### [TASK GOAL]
Take the lines below beginning at the line that has "Genes (12): CCN2" and stopping after the line that has "Genes (7): P2RX2", and print them exactly as they are, with no other lines.

### [THE DATA]

Gene lists read by software from the paper's tables and supplementary files (Rummagene). Names were converted to human gene symbols, whatever the organism studied; row order is not kept.

Genes (12): CCN2 DCN MMP2 POSTN FAP COL1A2 MEOX1 ACTA2 TGFBI LUM COL1A1 DDAH1
Column: Table1.docx-2-Gene

Genes (13): EGR1 EMP1 FOS IQCJ-SCHIP1 CCN1 LMNA DDAH1 EEIG2 FAP CRY1 RFX2 CCN2 LRRFIP1
Column: Table1.docx-6-Gene

Paper: PMC13724366
Paper: PMC8117016
Gene lists read by software from the paper's tables and supplementary files (Rummagene). Names were converted to human gene symbols, whatever the organism studied; row order is not kept.

Column: fphar-12-655989.nxml--Receptor
Caption: where they regulate gluconeogenesis, inflammation, lipolysis/lipogenesis, insulin sensitivity, energy expenditure, thermogenesis and food intake (**Table 1**)  Purinergic receptors in food intake and cell metabolismA1A2A, A2BP2X2P2X5P2X7P2Y1P2Y2P2Y4P2Y6
Genes (7): P2RX2 P2RY2 P2RY4 P2RX5 P2RY6 P2RY1 P2RX7
Genes (126): SNRPD1, RAF1, RAB1B, GRB2, MAP3K11, EIF2AK3, BCL2L1, YWHAH, ITCH, RRAS, AKT2, MAP2K3, WASF1, CRTC3, HDAC1, FURIN, TAF6, NRF1, PSMD4, CEBPB, CRTC2, AP2B1, ALS2, KRT10, DERL1, MAP2K1, POLR2L, SMAD2, FAAP100, COL5A1, FANCC, FANCI, CCND3, PSMD14, FADD, STAT5A, NFYC, CHUK, RAC1, EIF2AK4, GRIN2D, UBA1, PTK2B, MCRS1, WNT7A, PSEN2, HBS1L, KAT5, CSK, EIF2AK1, IRS1, NOTCH1, PRKCE, E2F1, XBP1, LMNA, GNA11, STAT6, PXN, PIAS1, TUBB4B, PSMD3, CSNK2A2, PLEKHM2, CDC42, CUL1, CYP27B1, CTNNA1, PLCB3, SLC25A5, RANBP3, CRKL, MAP2K7, CASP3, ATP5F1A, SREBF1, ADIPOR2, RPS6KA1, ANAPC5, HAT1, RHOA, SRF, PSMC3, MAP2K2, HSF1, VCL, PRKCD, PRKACA, PDE8A, UBE2L3, HDAC4, GNA12, MRC2, CAPN2, NFKBIB, MLH1, PPP2CB, SNRPB, ITGA5, PTAFR, MYD88, ATP6V1C1, ARHGAP10, RAE1, NXT1, ABL1, CRK, ADORA2B, PRKAB1, ARAF, CDKN2C, DAXX, RXRA, UQCRB, ELK1, WNT7B, AP2A1, TOP3A, RYR1, CFL1, SRSF9, HDAC2, ITPR3, CANX, CAPN1, PPP2CA
Column: 41598_2017_19010_MOESM14_ESM.xlsx-LN1_vs_LN2-Unnamed_59
Caption: of each CoGE related to each 8 + 2 hallmarks. See also Supplementary Tables **7A**  Supplementary table 7A

Genes (236): MAP4K1, TLR2, CCL2, TBPL1, FZD6, IL20RA, GABRP, TAF9, TNFSF11, SMAD5, KCNB1, CYP1A1, BUB1B, CCNB2, ITGB4, MAP2K7, GTF2H4, MAP2K6, CCNA2, SULT2B1, INHBE, CBLC, MAP2K5, VDAC1, E2F5, MCL1, GPC4, TAF5, LAMTOR3, RXRB, CPLX1, JUNB, ANAPC10, THEM4, LPAR3, CDC20, RAP1GAP, F2R, PIK3C2G, PARD6A, STK3, ETS2, SPRY1, ARRB2, NKD1, CDC26, COL4A4, STAT4, HMMR, HSD17B1, CCND3, NOTCH1, EIF4E, TP73, FOXO1, PPM1D, EDN1, DBF4, STAT5B, DKK1, HDAC3, TYK2, UGT1A6, RASSF6, TAF11, CDKN1B, MAPKAPK3, PLA2G4A, MYB, MLST8, FGFR4, TAF4B, FZD5, ULK3, CALML5, TAF7, IL15RA, SYNGAP1, FABP5, PIAS4, ACSBG2, PLA2G6, YWHAE, ANAPC11, PTTG1, COL2A1, SFN, CSNK1G2, IFNE, ITGA2, MAD2L1, ORC2, SRD5A3, RPS6KA1, TEAD4, GRIA1, SPRY2, RASAL1, TBP, LPAR2, SCD, CCNB1, MYC, TFDP2, SKP1, PLA2G4E, SMAD1, FKBP4, CCNA1, CTNNBIP1, ELOB, GNA15, TNXB, GHR, GLI1, CCND2, NOTCH3, CISH, LAMA2, BCL6, ADORA2B, PLK1, IL6R, PLA2G4B, GTF2H2, STEAP3, COL4A1, RUVBL1, ADRB2, TICAM1, EEF2, HSD17B6, TAS2R5, BIRC3, ATF4, INSR, PDHA1, CDKN1C, FZD10, HSD11B2, ID4, PLA2G12A, CAMK2D, ATP6V1B1, CFTR, CHEK2, CPT2, RGL2, MAPK10, CAMK2B, PPP2CA, LPAR6, NKD2, PIK3CB, GADD45B, PITX2, AKR1C1, CCNH, SREBF1, CDC37, ATP1A1, DBI, ATP6V1E2, FKBP5, SOCS7, MAPT, PRKAG1, RPS6KB1, CDC23, ID2, HSPB1, ATP6V0B, ADRA1A, FGFR3, MED16, RORC, PLA2G2A, ITGA10, CSNK1A1, CDK7, APC2, PPP2R5D, CAMKK1, MKNK2, RAC3, CSF1R, ATP1B3, RPS6, ULK2, RASSF5, MAP2K2, CAMKK2, FZR1, ACACA, SLC27A4, GABRG2, AXIN2, DRD2, PFKM, SLC27A6, PRKAB2, DDB2, AKR1D1, IL20RB, STK11, SESN2, THRA, AKR1C3, GP1BA, VDAC3, SCNN1G, EIF4EBP1, MED24, SLC2A4, TP53, PLD2, GUCY1A1, SKP2, CDC25C, GAB2, RPS6KB2, CD82, DUSP1, IFNB1, ECSIT, GTF2IRD1, GDF9, ACOX2, ESR1, GTF2H2C, RAPGEF5, PERP, DDIT4, DVL2, FBXW11, PRKX
Column: 41598_2017_19010_MOESM14_ESM.xlsx-LN1_vs_LN2-Unnamed_61
Caption: of each CoGE related to each 8 + 2 hallmarks. See also Supplementary Tables **7A**  Supplementary table 7A

Genes (160): DDIT4, CPT2, ELOB, CCL22, ETS2, FABP5, FBXW11, ACACA, SLC2A4, DBF4, ULK3, MAPT, EIF4E, PPP2CA, ANAPC10, SOCS7, NOTCH1, ATP1B3, PRKAR1B, PLA2G6, PIAS4, MAP4K1, CCNA2, PLA2G4A, CDC23, DKK1, PIK3C2G, PRKAB2, STK11, ANAPC11, CCNH, GPC4, CAMK2D, MED24, BUB1B, SYNGAP1, CISH, MAP2K2, ORC2, CCNB2, RASSF5, IL6R, RUVBL1, E2F5, PIK3CB, ARRB2, INSR, FKBP5, ACSBG2, MKNK2, MED16, NOTCH3, ADORA2B, FOXO1, MLST8, FGFR4, STK3, LPAR2, RPS6, TEAD4, DBI, SLC27A4, ESR1, CCND2, EIF4EBP1, MAPK10, CAMK2B, FZR1, FZD5, CCNB1, CSNK1A1, DRD2, FZD6, PLK1, BCL6, RPS6KB2, LAMTOR3, TFDP2, CCL2, GAB2, MAP2K5, CSF1R, MYC, RASAL1, SKP1, MAP2K6, MAPKAPK3, HSPB1, PLD2, JUNB, CTNNBIP1, FZD10, ATF4, CCNA1, RGL2, FKBP4, RPS6KA1, SREBF1, PRKX, GRK7, BIRC3, SLC27A6, PDHA1, CBLC, RAC3, AXIN2, PARD6A, RXRB, CDC25C, DVL2, PTTG1, SCD, PLA2G12A, CCND3, FGFR3, MAP2K7, NKD2, GADD45B, PLA2G2A, TICAM1, STAT5B, TP53, DUSP1, CDC20, YWHAE, LPAR3, MAD2L1, ACOX2, EDN1, ID2, GRK6, ULK2, F2R, RAP1GAP, SFN, TNFSF11, PRKAG1, CDK7, HDAC3, CXCR1, CDC26, TRIP10, CHEK2, SKP2, PLA2G4E, CDKN1C, RPS6KB1, ECSIT, SMAD1, TP73, CCL27, ATP1A1, APC2, THRA, CALML5, RAPGEF5, NKD1, RASSF6, CDKN1B, PLA2G4B
Column: 41598_2017_19010_MOESM14_ESM.xlsx-LN1_vs_LN2-Unnamed_63
Caption: of each CoGE related to each 8 + 2 hallmarks. See also Supplementary Tables **7A**  Supplementary table 7A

### [RESULT OF THE EXERCISE]
Genes (12): CCN2 DCN MMP2 POSTN FAP COL1A2 MEOX1 ACTA2 TGFBI LUM COL1A1 DDAH1
Column: Table1.docx-2-Gene

Genes (13): EGR1 EMP1 FOS IQCJ-SCHIP1 CCN1 LMNA DDAH1 EEIG2 FAP CRY1 RFX2 CCN2 LRRFIP1
Column: Table1.docx-6-Gene

Paper: PMC13724366
Paper: PMC8117016
Gene lists read by software from the paper's tables and supplementary files (Rummagene). Names were converted to human gene symbols, whatever the organism studied; row order is not kept.

Column: fphar-12-655989.nxml--Receptor
Caption: where they regulate gluconeogenesis, inflammation, lipolysis/lipogenesis, insulin sensitivity, energy expenditure, thermogenesis and food intake (**Table 1**)  Purinergic receptors in food intake and cell metabolismA1A2A, A2BP2X2P2X5P2X7P2Y1P2Y2P2Y4P2Y6
Genes (7): P2RX2 P2RY2 P2RY4 P2RX5 P2RY6 P2RY1 P2RX7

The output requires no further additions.